+++ DATA EXTRACTS +++

Nucleotide metabolism - Megalobrama amblycephala (Wuchang bream)
KEGG pathway mamb01232
Organism: Megalobrama amblycephala (Wuchang bream) (Eukaryotes > Animals > Fishes > Cypriniformes)
Class: Pathway map

Deoxyribonucleotide biosynthesis, ADP/GDP/CDP/UDP => dATP/dGTP/dCTP/dUTP (module M00053, complete in this genome):
1) ADP => dADP. dADP + Thioredoxin disulfide + H2O <=> Thioredoxin + ADP (R02017, EC 1.17.4.1). Catalysed by ribonucleoside-diphosphate reductase subunit M1: rrm1 (125252685); ribonucleoside-diphosphate reductase subunit M2: rrm2b (125274873), 125277824.
2) dADP <=> dATP. ATP + dADP <=> ADP + dATP (R01137, EC 2.7.4.6). Catalysed by nucleoside-diphosphate kinase: nme2a (125255083), nme4 (125262291), nme7 (125273930), 125274645, nme6 (125277751), nme3 (125279294); adenylate/nucleoside-diphosphate kinase: ak9 (125278173).
3) New starting compound: GDP => dGDP. dGDP + Thioredoxin disulfide + H2O <=> GDP + Thioredoxin (R02019, EC 1.17.4.1). Catalysed by ribonucleoside-diphosphate reductase subunit M1: rrm1; ribonucleoside-diphosphate reductase subunit M2: rrm2b, 125277824.
4) dGDP <=> dGTP. ATP + dGDP <=> ADP + dGTP (R01857, EC 2.7.4.6). Catalysed by nucleoside-diphosphate kinase: nme2a, nme4, nme7, 125274645, nme6, nme3; adenylate/nucleoside-diphosphate kinase: ak9.
5) New starting compound: CDP => dCDP. dCDP + Thioredoxin disulfide + H2O <=> Thioredoxin + CDP (R02024, EC 1.17.4.1). Catalysed by ribonucleoside-diphosphate reductase subunit M1: rrm1; ribonucleoside-diphosphate reductase subunit M2: rrm2b, 125277824.
6) dCDP <=> dCTP. ATP + dCDP <=> ADP + dCTP (R02326, EC 2.7.4.6). Catalysed by nucleoside-diphosphate kinase: nme2a, nme4, nme7, 125274645, nme6, nme3; adenylate/nucleoside-diphosphate kinase: ak9.
7) New starting compound: UDP <=> dUDP. dUDP + Thioredoxin disulfide + H2O <=> Thioredoxin + UDP (R02018, EC 1.17.4.1). Catalysed by ribonucleoside-diphosphate reductase subunit M1: rrm1; ribonucleoside-diphosphate reductase subunit M2: rrm2b, 125277824.
8) dUDP <=> dUTP. ATP + dUDP <=> ADP + dUTP (R02331, EC 2.7.4.6). Catalysed by nucleoside-diphosphate kinase: nme2a, nme4, nme7, 125274645, nme6, nme3; adenylate/nucleoside-diphosphate kinase: ak9.

Adenine ribonucleotide degradation, AMP => Urate (module M00958, complete in this genome):
1) AMP => IMP. AMP + H2O <=> IMP + Ammonia (R00181, EC 3.5.4.6). Catalysed by AMP deaminase: 125254054, 125254055, ampd2a (125263087), ampd3a (125265797), ampd1 (125279257), ampd2b (125279831).
2) IMP => Inosine. IMP + H2O <=> Inosine + Orthophosphate (R01126, EC 3.1.3.5). Catalysed by 5'-nucleotidase: 125247727, 125255788, 125256846, nt5c1ab (125268978), nt5c2b (125272368), nt5c1aa (125274866), nt5c2a (125276979), 125277088, nt5c1bb (125279010); 5'-nucleotidase: nt5e (125277730), 125277735.
3) From the substrate of step 1: AMP => Adenosine. AMP + H2O <=> Adenosine + Orthophosphate (R00183, EC 3.1.3.5). Catalysed by 5'-nucleotidase: 125247727, 125255788, 125256846, nt5c1ab, nt5c2b, nt5c1aa, nt5c2a, 125277088, nt5c1bb; 5'-nucleotidase: nt5e, 125277735.
4) Adenosine => Inosine. Adenosine + H2O <=> Inosine + Ammonia (R01560, EC 3.5.4.4). Catalysed by adenosine deaminase: ada (125259621); purine-nucleoside/S-methyl-5'-thioadenosine phosphorylase / adenosine deaminase: lacc1 (125269921); adenosine deaminase CECR1: ada2b (125244637), ada2a (125247557).
5) Inosine <=> Hypoxanthine. Inosine + Orthophosphate <=> Hypoxanthine + alpha-D-Ribose 1-phosphate (R01863, EC 2.4.2.1). Catalysed by purine-nucleoside phosphorylase: pnp4b (125243131), pnp5b (125250470), pnp6 (125254750), pnp4a (125256636), pnp5a (125265356); purine-nucleoside/S-methyl-5'-thioadenosine phosphorylase / adenosine deaminase: lacc1.
6) Hypoxanthine => Xanthine. Hypoxanthine + NAD+ + H2O <=> Xanthine + NADH + H+ (R01768, EC 1.17.1.4). Catalysed by xanthine dehydrogenase/oxidase: xdh (125269090). Alternatively: Hypoxanthine + Oxygen + H2O <=> Xanthine + Hydrogen peroxide (R01769, EC 1.17.3.2). Catalysed by xanthine dehydrogenase/oxidase: xdh.
7) Xanthine => Urate. Xanthine + NAD+ + H2O <=> Urate + NADH + H+ (R02103, EC 1.17.1.4). Catalysed by xanthine dehydrogenase/oxidase: xdh. Alternatively: Xanthine + H2O + Oxygen <=> Urate + Hydrogen peroxide (R02107, EC 1.17.3.2). Catalysed by xanthine dehydrogenase/oxidase: xdh.

Pyrimidine deoxyribonucleotide biosynthesis, UDP => dTTP (module M00938, complete in this genome):
1) UDP <=> dUDP. Reaction R02018 (rrm1, rrm2b, 125277824), as in step 7 of module M00053.
2) dUDP <=> dUTP. Reaction R02331 (nme2a, nme4, nme7, 125274645, nme6, nme3, ak9), as in step 8 of module M00053.
3) dUTP => dUMP. dUTP + H2O <=> dUMP + Diphosphate (R02100, EC 3.6.1.23). Catalysed by dUTP diphosphatase: dut (125254096).
4) dUMP => dTMP. dUMP + 5,10-Methylenetetrahydrofolate <=> Dihydrofolate + dTMP (R02101, EC 2.1.1.45). Catalysed by thymidylate synthase: tyms (125265215).
5) dTMP => dTDP. ATP + dTMP <=> ADP + dTDP (R02094, EC 2.7.4.9). Catalysed by dTMP kinase: dtymk (125273885).
6) dTDP <=> dTTP. ATP + dTDP <=> ADP + dTTP (R02093, EC 2.7.4.6). Catalysed by nucleoside-diphosphate kinase: nme2a, nme4, nme7, 125274645, nme6, nme3; adenylate/nucleoside-diphosphate kinase: ak9.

+++

WHAT TO DO:
Repeat word for word every line from the start of the entries to the line holding "Deoxyribonucleotide biosynthesis, ADP/GDP/CDP/UDP", inclusive, and nothing else.

ANSWER FOR THE TASK:
Nucleotide metabolism - Megalobrama amblycephala (Wuchang bream)
KEGG pathway mamb01232
Organism: Megalobrama amblycephala (Wuchang bream) (Eukaryotes > Animals > Fishes > Cypriniformes)
Class: Pathway map

Deoxyribonucleotide biosynthesis, ADP/GDP/CDP/UDP => dATP/dGTP/dCTP/dUTP (module M00053, complete in this genome):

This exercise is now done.